The Cobra Project received additional visibility during the symposium, through the following presentations:

  • Iwokrama – where it was mentioned that the project was using innovative ways to engage with local communities;
  • Parc Amazonien de Guyane – where Cobra Project was mentioned as the first external project that the Parc has supported to work with the indigenous communities in the park. They also expressed an interest in future collaborations using these interactive Cobra methods;
  • GSF-UNDP in their presentation on the Kurupukari Action Plan, stated that they have an existing MOU with the Cobra Project and will be engaging the help of the project to use the Cobra Handbook to build capacities across the Guiana Shield Region. This action plan and its recommendations will be taken to the IUCN World Parks Congress, in Sydney 2014.

This symposium also gave me a good opportunity to network with participants from the various countries, while sharing the Cobra experience. On the whole, many participants were impressed with the approach and expressed interest in applying it to their field of work. Parc Amazonia and Staff of the Roura- Kaw Nature Reserve were very keen on collaborating with the Project to which follow up will be made.

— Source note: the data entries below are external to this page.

1003. phosphatidylethanolamine (1-18:0, 2-18:1) transport, Golgi membrane-ER membrane (r_3827)
   phosphatidylethanolamine (1-18:0, 2-18:1) [Golgi membrane] <-> phosphatidylethanolamine (1-18:0, 2-18:1) [endoplasmic reticulum membrane]
   Genes: DRS2 [YAL026C]

1004. phosphatidylethanolamine (1-18:0, 2-18:1) transport, vacuolar membrane-ER membrane (r_3859)
   phosphatidylethanolamine (1-18:0, 2-18:1) [vacuolar membrane] <-> phosphatidylethanolamine (1-18:0, 2-18:1) [endoplasmic reticulum membrane]

1005. phosphatidylethanolamine (1-18:0, 2-18:1) transport, ER membrane-cell envelope (r_3891)
   phosphatidylethanolamine (1-18:0, 2-18:1) [endoplasmic reticulum membrane] <-> phosphatidylethanolamine (1-18:0, 2-18:1) [cell envelope]
   Genes: DRS2 [YAL026C]

1006. phosphatidylethanolamine (1-18:0, 2-18:1) [endoplasmic reticulum membrane] SLIME rxn (r_4003)
   phosphatidylethanolamine (1-18:0, 2-18:1) [endoplasmic reticulum membrane] -> 0.746062 phosphatidylethanolamine backbone [endoplasmic reticulum membrane] + 0.284483 C18:0 chain [cytoplasm] + 0.282467 C18:1 chain [cytoplasm]

1007. phosphatidylethanolamine (1-18:1, 2-18:1) transport, mitochondrial membrane-ER membrane (r_3780)
   phosphatidylethanolamine (1-18:1, 2-18:1) [mitochondrial membrane] <-> phosphatidylethanolamine (1-18:1, 2-18:1) [endoplasmic reticulum membrane]

1008. phosphatidylethanolamine (1-18:1, 2-18:1) transport, ER membrane-lipid particle (r_3746)
   phosphatidylethanolamine (1-18:1, 2-18:1) [endoplasmic reticulum membrane] <-> phosphatidylethanolamine (1-18:1, 2-18:1) [lipid particle]

1009. phosphatidylethanolamine (1-18:1, 2-18:1) transport, Golgi membrane-ER membrane (r_3828)
   phosphatidylethanolamine (1-18:1, 2-18:1) [Golgi membrane] <-> phosphatidylethanolamine (1-18:1, 2-18:1) [endoplasmic reticulum membrane]
   Genes: DRS2 [YAL026C]

1010. phosphatidylethanolamine (1-18:1, 2-18:1) transport, vacuolar membrane-ER membrane (r_3860)
   phosphatidylethanolamine (1-18:1, 2-18:1) [vacuolar membrane] <-> phosphatidylethanolamine (1-18:1, 2-18:1) [endoplasmic reticulum membrane]

1011. phosphatidylethanolamine (1-18:1, 2-18:1) transport, ER membrane-cell envelope (r_3892)
   phosphatidylethanolamine (1-18:1, 2-18:1) [endoplasmic reticulum membrane] <-> phosphatidylethanolamine (1-18:1, 2-18:1) [cell envelope]
   Genes: DRS2 [YAL026C]

1012. phosphatidylethanolamine (1-18:1, 2-18:1) [endoplasmic reticulum membrane] SLIME rxn (r_4004)
   phosphatidylethanolamine (1-18:1, 2-18:1) [endoplasmic reticulum membrane] -> 0.744046 phosphatidylethanolamine backbone [endoplasmic reticulum membrane] + 0.564934 C18:1 chain [cytoplasm]

1013. phosphatidylcholine (1-16:0, 2-16:1) transport, ER membrane-mitochondrial membrane (r_3781)
   phosphatidylcholine (1-16:0, 2-16:1) [endoplasmic reticulum membrane] <-> phosphatidylcholine (1-16:0, 2-16:1) [mitochondrial membrane]

1014. phosphatidylcholine (1-16:1, 2-16:1) transport, ER membrane-mitochondrial membrane (r_3782)
   phosphatidylcholine (1-16:1, 2-16:1) [endoplasmic reticulum membrane] <-> phosphatidylcholine (1-16:1, 2-16:1) [mitochondrial membrane]

1015. phosphatidylcholine (1-18:0, 2-16:1) transport, ER membrane-mitochondrial membrane (r_3783)
   phosphatidylcholine (1-18:0, 2-16:1) [endoplasmic reticulum membrane] <-> phosphatidylcholine (1-18:0, 2-16:1) [mitochondrial membrane]

1016. phosphatidylcholine (1-18:1, 2-16:1) transport, ER membrane-mitochondrial membrane (r_3784)
   phosphatidylcholine (1-18:1, 2-16:1) [endoplasmic reticulum membrane] <-> phosphatidylcholine (1-18:1, 2-16:1) [mitochondrial membrane]

1017. phosphatidylcholine (1-16:0, 2-18:1) transport, ER membrane-mitochondrial membrane (r_3785)
   phosphatidylcholine (1-16:0, 2-18:1) [endoplasmic reticulum membrane] <-> phosphatidylcholine (1-16:0, 2-18:1) [mitochondrial membrane]

1018. phosphatidylcholine (1-16:1, 2-18:1) transport, ER membrane-mitochondrial membrane (r_3786)
   phosphatidylcholine (1-16:1, 2-18:1) [endoplasmic reticulum membrane] <-> phosphatidylcholine (1-16:1, 2-18:1) [mitochondrial membrane]

1019. phosphatidylcholine (1-18:0, 2-18:1) transport, ER membrane-mitochondrial membrane (r_3787)
   phosphatidylcholine (1-18:0, 2-18:1) [endoplasmic reticulum membrane] <-> phosphatidylcholine (1-18:0, 2-18:1) [mitochondrial membrane]

1020. phosphatidylcholine (1-18:1, 2-18:1) transport, ER membrane-mitochondrial membrane (r_3788)
   phosphatidylcholine (1-18:1, 2-18:1) [endoplasmic reticulum membrane] <-> phosphatidylcholine (1-18:1, 2-18:1) [mitochondrial membrane]

1021. phosphatidyl-L-serine (1-16:0, 2-16:1) transport, ER membrane-Golgi membrane (r_3813)
   phosphatidyl-L-serine (1-16:0, 2-16:1) [endoplasmic reticulum membrane] <-> phosphatidyl-L-serine (1-16:0, 2-16:1) [Golgi membrane]
   Genes: NEO1 [YIL048W] or DNF3 [YMR162C]

1022. phosphatidyl-L-serine (1-16:1, 2-16:1) transport, ER membrane-Golgi membrane (r_3814)
   phosphatidyl-L-serine (1-16:1, 2-16:1) [endoplasmic reticulum membrane] <-> phosphatidyl-L-serine (1-16:1, 2-16:1) [Golgi membrane]
   Genes: NEO1 [YIL048W] or DNF3 [YMR162C]

1023. phosphatidyl-L-serine (1-18:0, 2-16:1) transport, ER membrane-Golgi membrane (r_3815)
   phosphatidyl-L-serine (1-18:0, 2-16:1) [endoplasmic reticulum membrane] <-> phosphatidyl-L-serine (1-18:0, 2-16:1) [Golgi membrane]
   Genes: NEO1 [YIL048W] or DNF3 [YMR162C]

1024. phosphatidyl-L-serine (1-18:1, 2-16:1) transport, ER membrane-Golgi membrane (r_3816)
   phosphatidyl-L-serine (1-18:1, 2-16:1) [endoplasmic reticulum membrane] <-> phosphatidyl-L-serine (1-18:1, 2-16:1) [Golgi membrane]
   Genes: NEO1 [YIL048W] or DNF3 [YMR162C]

1025. phosphatidyl-L-serine (1-16:0, 2-18:1) transport, ER membrane-Golgi membrane (r_3817)
   phosphatidyl-L-serine (1-16:0, 2-18:1) [endoplasmic reticulum membrane] <-> phosphatidyl-L-serine (1-16:0, 2-18:1) [Golgi membrane]
   Genes: NEO1 [YIL048W] or DNF3 [YMR162C]

1026. phosphatidyl-L-serine (1-16:1, 2-18:1) transport, ER membrane-Golgi membrane (r_3818)
   phosphatidyl-L-serine (1-16:1, 2-18:1) [endoplasmic reticulum membrane] <-> phosphatidyl-L-serine (1-16:1, 2-18:1) [Golgi membrane]
   Genes: NEO1 [YIL048W] or DNF3 [YMR162C]

1027. phosphatidyl-L-serine (1-18:0, 2-18:1) transport, ER membrane-Golgi membrane (r_3819)
   phosphatidyl-L-serine (1-18:0, 2-18:1) [endoplasmic reticulum membrane] <-> phosphatidyl-L-serine (1-18:0, 2-18:1) [Golgi membrane]
   Genes: NEO1 [YIL048W] or DNF3 [YMR162C]

1028. phosphatidyl-L-serine (1-18:1, 2-18:1) transport, ER membrane-Golgi membrane (r_3820)
   phosphatidyl-L-serine (1-18:1, 2-18:1) [endoplasmic reticulum membrane] <-> phosphatidyl-L-serine (1-18:1, 2-18:1) [Golgi membrane]
   Genes: NEO1 [YIL048W] or DNF3 [YMR162C]

1029. phosphatidyl-L-serine (1-16:0, 2-16:1) transport, ER membrane-vacuolar membrane (r_3845)
   phosphatidyl-L-serine (1-16:0, 2-16:1) [endoplasmic reticulum membrane] <-> phosphatidyl-L-serine (1-16:0, 2-16:1) [vacuolar membrane]

1030. phosphatidyl-L-serine (1-16:1, 2-16:1) transport, ER membrane-vacuolar membrane (r_3846)
   phosphatidyl-L-serine (1-16:1, 2-16:1) [endoplasmic reticulum membrane] <-> phosphatidyl-L-serine (1-16:1, 2-16:1) [vacuolar membrane]

1031. phosphatidyl-L-serine (1-18:0, 2-16:1) transport, ER membrane-vacuolar membrane (r_3847)
   phosphatidyl-L-serine (1-18:0, 2-16:1) [endoplasmic reticulum membrane] <-> phosphatidyl-L-serine (1-18:0, 2-16:1) [vacuolar membrane]

1032. phosphatidyl-L-serine (1-18:1, 2-16:1) transport, ER membrane-vacuolar membrane (r_3848)
   phosphatidyl-L-serine (1-18:1, 2-16:1) [endoplasmic reticulum membrane] <-> phosphatidyl-L-serine (1-18:1, 2-16:1) [vacuolar membrane]

1033. phosphatidyl-L-serine (1-16:0, 2-18:1) transport, ER membrane-vacuolar membrane (r_3849)
   phosphatidyl-L-serine (1-16:0, 2-18:1) [endoplasmic reticulum membrane] <-> phosphatidyl-L-serine (1-16:0, 2-18:1) [vacuolar membrane]

1034. phosphatidyl-L-serine (1-16:1, 2-18:1) transport, ER membrane-vacuolar membrane (r_3850)
   phosphatidyl-L-serine (1-16:1, 2-18:1) [endoplasmic reticulum membrane] <-> phosphatidyl-L-serine (1-16:1, 2-18:1) [vacuolar membrane]

1035. phosphatidyl-L-serine (1-18:0, 2-18:1) transport, ER membrane-vacuolar membrane (r_3851)
   phosphatidyl-L-serine (1-18:0, 2-18:1) [endoplasmic reticulum membrane] <-> phosphatidyl-L-serine (1-18:0, 2-18:1) [vacuolar membrane]

1036. phosphatidyl-L-serine (1-18:1, 2-18:1) transport, ER membrane-vacuolar membrane (r_3852)
   phosphatidyl-L-serine (1-18:1, 2-18:1) [endoplasmic reticulum membrane] <-> phosphatidyl-L-serine (1-18:1, 2-18:1) [vacuolar membrane]

1037. 1-phosphatidyl-1D-myo-inositol 3-phosphate (1-16:0, 2-16:1) transport, vacuolar membrane-ER membrane (r_3861)
   1-phosphatidyl-1D-myo-inositol 3-phosphate (1-16:0, 2-16:1) [vacuolar membrane] <-> 1-phosphatidyl-1D-myo-inositol 3-phosphate (1-16:0, 2-16:1) [endoplasmic reticulum membrane]

1038. 1-phosphatidyl-1D-myo-inositol 3-phosphate (1-16:1, 2-16:1) transport, vacuolar membrane-ER membrane (r_3862)
   1-phosphatidyl-1D-myo-inositol 3-phosphate (1-16:1, 2-16:1) [vacuolar membrane] <-> 1-phosphatidyl-1D-myo-inositol 3-phosphate (1-16:1, 2-16:1) [endoplasmic reticulum membrane]

1039. 1-phosphatidyl-1D-myo-inositol 3-phosphate (1-18:0, 2-16:1) transport, vacuolar membrane-ER membrane (r_3863)
   1-phosphatidyl-1D-myo-inositol 3-phosphate (1-18:0, 2-16:1) [vacuolar membrane] <-> 1-phosphatidyl-1D-myo-inositol 3-phosphate (1-18:0, 2-16:1) [endoplasmic reticulum membrane]

1040. 1-phosphatidyl-1D-myo-inositol 3-phosphate (1-18:1, 2-16:1) transport, vacuolar membrane-ER membrane (r_3864)
   1-phosphatidyl-1D-myo-inositol 3-phosphate (1-18:1, 2-16:1) [vacuolar membrane] <-> 1-phosphatidyl-1D-myo-inositol 3-phosphate (1-18:1, 2-16:1) [endoplasmic reticulum membrane]

1041. 1-phosphatidyl-1D-myo-inositol 3-phosphate (1-16:0, 2-18:1) transport, vacuolar membrane-ER membrane (r_3865)
   1-phosphatidyl-1D-myo-inositol 3-phosphate (1-16:0, 2-18:1) [vacuolar membrane] <-> 1-phosphatidyl-1D-myo-inositol 3-phosphate (1-16:0, 2-18:1) [endoplasmic reticulum membrane]

1042. 1-phosphatidyl-1D-myo-inositol 3-phosphate (1-16:1, 2-18:1) transport, vacuolar membrane-ER membrane (r_3866)
   1-phosphatidyl-1D-myo-inositol 3-phosphate (1-16:1, 2-18:1) [vacuolar membrane] <-> 1-phosphatidyl-1D-myo-inositol 3-phosphate (1-16:1, 2-18:1) [endoplasmic reticulum membrane]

Over the coming weeks the Cobra Project will be engaging the GSF on how best we can address the action point of the Kurupukari Action Plan that speaks to “strengthening indigenous and other networks at the regional level to share experiences of territorial management and facilitate platforms to promote idea exchange and best practices, capacity building and natural resource management”. The GSF is seen as a strong link between the countries of the Guiana Shield, institutions, NGOs and individual experts and as such the Cobra Project is excited about the prospects of this partnership.